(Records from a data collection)
• • • • • • •

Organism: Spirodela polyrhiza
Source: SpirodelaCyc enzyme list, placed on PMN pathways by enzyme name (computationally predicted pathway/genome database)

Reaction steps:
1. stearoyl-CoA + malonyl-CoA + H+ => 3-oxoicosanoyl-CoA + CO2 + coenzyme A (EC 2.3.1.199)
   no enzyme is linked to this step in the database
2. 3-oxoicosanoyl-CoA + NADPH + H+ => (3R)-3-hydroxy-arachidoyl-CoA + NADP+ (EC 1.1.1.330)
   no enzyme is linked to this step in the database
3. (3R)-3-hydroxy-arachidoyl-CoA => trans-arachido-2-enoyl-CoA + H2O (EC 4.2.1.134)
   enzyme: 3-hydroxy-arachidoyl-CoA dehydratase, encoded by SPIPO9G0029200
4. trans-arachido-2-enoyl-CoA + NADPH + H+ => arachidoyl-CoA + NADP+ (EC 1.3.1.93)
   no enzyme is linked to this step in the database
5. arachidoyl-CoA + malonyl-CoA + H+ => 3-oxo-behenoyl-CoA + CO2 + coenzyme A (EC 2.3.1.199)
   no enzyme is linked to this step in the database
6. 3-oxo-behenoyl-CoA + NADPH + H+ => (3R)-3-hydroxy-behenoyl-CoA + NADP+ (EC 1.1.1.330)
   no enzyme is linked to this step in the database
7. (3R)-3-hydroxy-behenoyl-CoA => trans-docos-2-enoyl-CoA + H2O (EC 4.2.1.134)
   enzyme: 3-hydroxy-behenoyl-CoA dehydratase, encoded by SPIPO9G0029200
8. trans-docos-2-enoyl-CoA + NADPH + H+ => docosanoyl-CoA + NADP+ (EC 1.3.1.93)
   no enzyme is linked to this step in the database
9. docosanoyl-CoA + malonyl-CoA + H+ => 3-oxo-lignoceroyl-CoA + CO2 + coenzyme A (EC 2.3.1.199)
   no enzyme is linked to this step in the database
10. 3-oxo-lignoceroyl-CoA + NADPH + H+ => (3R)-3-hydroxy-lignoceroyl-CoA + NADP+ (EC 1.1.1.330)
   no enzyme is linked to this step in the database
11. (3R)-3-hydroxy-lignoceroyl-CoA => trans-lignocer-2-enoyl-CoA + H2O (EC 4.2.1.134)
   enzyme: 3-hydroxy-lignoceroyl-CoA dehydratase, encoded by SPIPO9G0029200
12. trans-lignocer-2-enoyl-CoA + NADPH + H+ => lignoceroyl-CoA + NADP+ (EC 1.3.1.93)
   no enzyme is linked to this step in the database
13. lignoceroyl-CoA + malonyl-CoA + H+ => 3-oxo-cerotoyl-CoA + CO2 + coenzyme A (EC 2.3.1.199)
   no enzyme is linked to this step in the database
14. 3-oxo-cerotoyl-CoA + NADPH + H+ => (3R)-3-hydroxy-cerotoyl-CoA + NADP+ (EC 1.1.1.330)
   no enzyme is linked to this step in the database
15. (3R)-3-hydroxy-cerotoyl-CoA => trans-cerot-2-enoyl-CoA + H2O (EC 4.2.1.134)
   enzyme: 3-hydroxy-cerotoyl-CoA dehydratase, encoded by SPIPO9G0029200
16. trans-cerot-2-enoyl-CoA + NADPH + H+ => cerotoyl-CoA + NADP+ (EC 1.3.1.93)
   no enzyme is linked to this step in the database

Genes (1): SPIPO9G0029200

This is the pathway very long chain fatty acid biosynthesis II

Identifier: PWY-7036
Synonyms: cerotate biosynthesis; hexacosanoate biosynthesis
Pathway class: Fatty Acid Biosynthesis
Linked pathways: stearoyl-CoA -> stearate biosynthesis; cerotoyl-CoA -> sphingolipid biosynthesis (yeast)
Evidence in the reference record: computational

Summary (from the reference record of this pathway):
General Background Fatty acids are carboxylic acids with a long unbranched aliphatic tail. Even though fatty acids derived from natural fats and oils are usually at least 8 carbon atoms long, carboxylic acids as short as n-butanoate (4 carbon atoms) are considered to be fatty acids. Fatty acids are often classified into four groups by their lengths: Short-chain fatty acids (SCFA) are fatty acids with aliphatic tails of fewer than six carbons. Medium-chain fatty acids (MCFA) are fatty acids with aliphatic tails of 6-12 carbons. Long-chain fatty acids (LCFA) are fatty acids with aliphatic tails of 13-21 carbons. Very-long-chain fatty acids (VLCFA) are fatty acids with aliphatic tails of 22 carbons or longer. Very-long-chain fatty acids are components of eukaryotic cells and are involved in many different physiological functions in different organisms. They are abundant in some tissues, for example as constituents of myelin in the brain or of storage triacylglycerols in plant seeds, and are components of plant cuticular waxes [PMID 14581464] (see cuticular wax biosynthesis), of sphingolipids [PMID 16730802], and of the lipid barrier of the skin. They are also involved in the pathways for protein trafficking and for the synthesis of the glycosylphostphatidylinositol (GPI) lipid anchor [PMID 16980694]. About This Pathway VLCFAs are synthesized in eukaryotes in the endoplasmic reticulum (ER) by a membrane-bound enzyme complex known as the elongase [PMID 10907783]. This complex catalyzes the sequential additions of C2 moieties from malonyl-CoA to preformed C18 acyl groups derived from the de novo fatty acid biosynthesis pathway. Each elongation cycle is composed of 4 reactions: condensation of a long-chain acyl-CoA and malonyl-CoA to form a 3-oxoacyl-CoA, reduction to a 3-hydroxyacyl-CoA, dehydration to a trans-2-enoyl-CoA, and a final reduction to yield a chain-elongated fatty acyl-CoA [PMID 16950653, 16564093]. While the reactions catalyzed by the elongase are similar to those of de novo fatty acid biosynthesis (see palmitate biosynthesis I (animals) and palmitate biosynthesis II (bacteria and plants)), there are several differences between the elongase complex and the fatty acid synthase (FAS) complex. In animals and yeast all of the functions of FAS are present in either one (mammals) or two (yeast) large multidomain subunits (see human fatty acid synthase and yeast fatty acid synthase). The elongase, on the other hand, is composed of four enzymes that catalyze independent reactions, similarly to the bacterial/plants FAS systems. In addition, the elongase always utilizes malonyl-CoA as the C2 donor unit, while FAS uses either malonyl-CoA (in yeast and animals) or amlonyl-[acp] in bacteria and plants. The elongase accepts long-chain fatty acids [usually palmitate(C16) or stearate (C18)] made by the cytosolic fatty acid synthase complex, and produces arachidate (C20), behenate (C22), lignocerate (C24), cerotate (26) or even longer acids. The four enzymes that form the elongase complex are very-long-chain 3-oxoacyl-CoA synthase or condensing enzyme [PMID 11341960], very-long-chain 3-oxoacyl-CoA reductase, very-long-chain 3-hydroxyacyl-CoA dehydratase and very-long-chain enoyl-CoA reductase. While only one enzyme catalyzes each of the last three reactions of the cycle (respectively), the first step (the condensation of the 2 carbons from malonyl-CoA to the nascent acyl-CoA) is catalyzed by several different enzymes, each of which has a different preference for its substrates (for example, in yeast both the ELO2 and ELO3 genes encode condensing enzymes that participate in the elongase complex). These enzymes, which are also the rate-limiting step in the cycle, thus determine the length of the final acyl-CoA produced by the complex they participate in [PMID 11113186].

• • • • • • •

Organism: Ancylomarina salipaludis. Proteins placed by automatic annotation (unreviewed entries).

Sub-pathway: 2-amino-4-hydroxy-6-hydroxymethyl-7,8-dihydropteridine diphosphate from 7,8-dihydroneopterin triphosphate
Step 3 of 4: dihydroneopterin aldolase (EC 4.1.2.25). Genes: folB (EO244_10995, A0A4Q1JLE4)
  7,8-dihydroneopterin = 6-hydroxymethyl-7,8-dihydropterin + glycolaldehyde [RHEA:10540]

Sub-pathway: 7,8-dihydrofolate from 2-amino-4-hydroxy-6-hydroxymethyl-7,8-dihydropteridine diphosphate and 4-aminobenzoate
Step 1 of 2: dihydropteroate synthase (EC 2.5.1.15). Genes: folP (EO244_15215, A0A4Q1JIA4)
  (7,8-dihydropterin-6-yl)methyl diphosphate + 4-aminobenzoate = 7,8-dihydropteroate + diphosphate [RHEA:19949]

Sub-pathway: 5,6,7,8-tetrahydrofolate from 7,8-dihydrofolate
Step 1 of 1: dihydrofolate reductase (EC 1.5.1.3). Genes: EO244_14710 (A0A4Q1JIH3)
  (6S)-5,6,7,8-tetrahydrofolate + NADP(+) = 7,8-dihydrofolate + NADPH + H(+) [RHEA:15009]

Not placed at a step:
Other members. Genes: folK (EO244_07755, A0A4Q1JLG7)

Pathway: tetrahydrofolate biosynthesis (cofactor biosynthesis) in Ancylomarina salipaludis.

• • • • • • •

* What is needed
Copy range, inclusive: the line holding "11. (3R)-3-hydroxy-lignoceroyl-CoA =>" to the line holding "Pathway class: Fatty Acid Biosynthesis". Reproduce exactly those lines of the records above and no others.

* The answer
11. (3R)-3-hydroxy-lignoceroyl-CoA => trans-lignocer-2-enoyl-CoA + H2O (EC 4.2.1.134)
   enzyme: 3-hydroxy-lignoceroyl-CoA dehydratase, encoded by SPIPO9G0029200
12. trans-lignocer-2-enoyl-CoA + NADPH + H+ => lignoceroyl-CoA + NADP+ (EC 1.3.1.93)
   no enzyme is linked to this step in the database
13. lignoceroyl-CoA + malonyl-CoA + H+ => 3-oxo-cerotoyl-CoA + CO2 + coenzyme A (EC 2.3.1.199)
   no enzyme is linked to this step in the database
14. 3-oxo-cerotoyl-CoA + NADPH + H+ => (3R)-3-hydroxy-cerotoyl-CoA + NADP+ (EC 1.1.1.330)
   no enzyme is linked to this step in the database
15. (3R)-3-hydroxy-cerotoyl-CoA => trans-cerot-2-enoyl-CoA + H2O (EC 4.2.1.134)
   enzyme: 3-hydroxy-cerotoyl-CoA dehydratase, encoded by SPIPO9G0029200
16. trans-cerot-2-enoyl-CoA + NADPH + H+ => cerotoyl-CoA + NADP+ (EC 1.3.1.93)
   no enzyme is linked to this step in the database

Genes (1): SPIPO9G0029200

This is the pathway very long chain fatty acid biosynthesis II

Identifier: PWY-7036
Synonyms: cerotate biosynthesis; hexacosanoate biosynthesis
Pathway class: Fatty Acid Biosynthesis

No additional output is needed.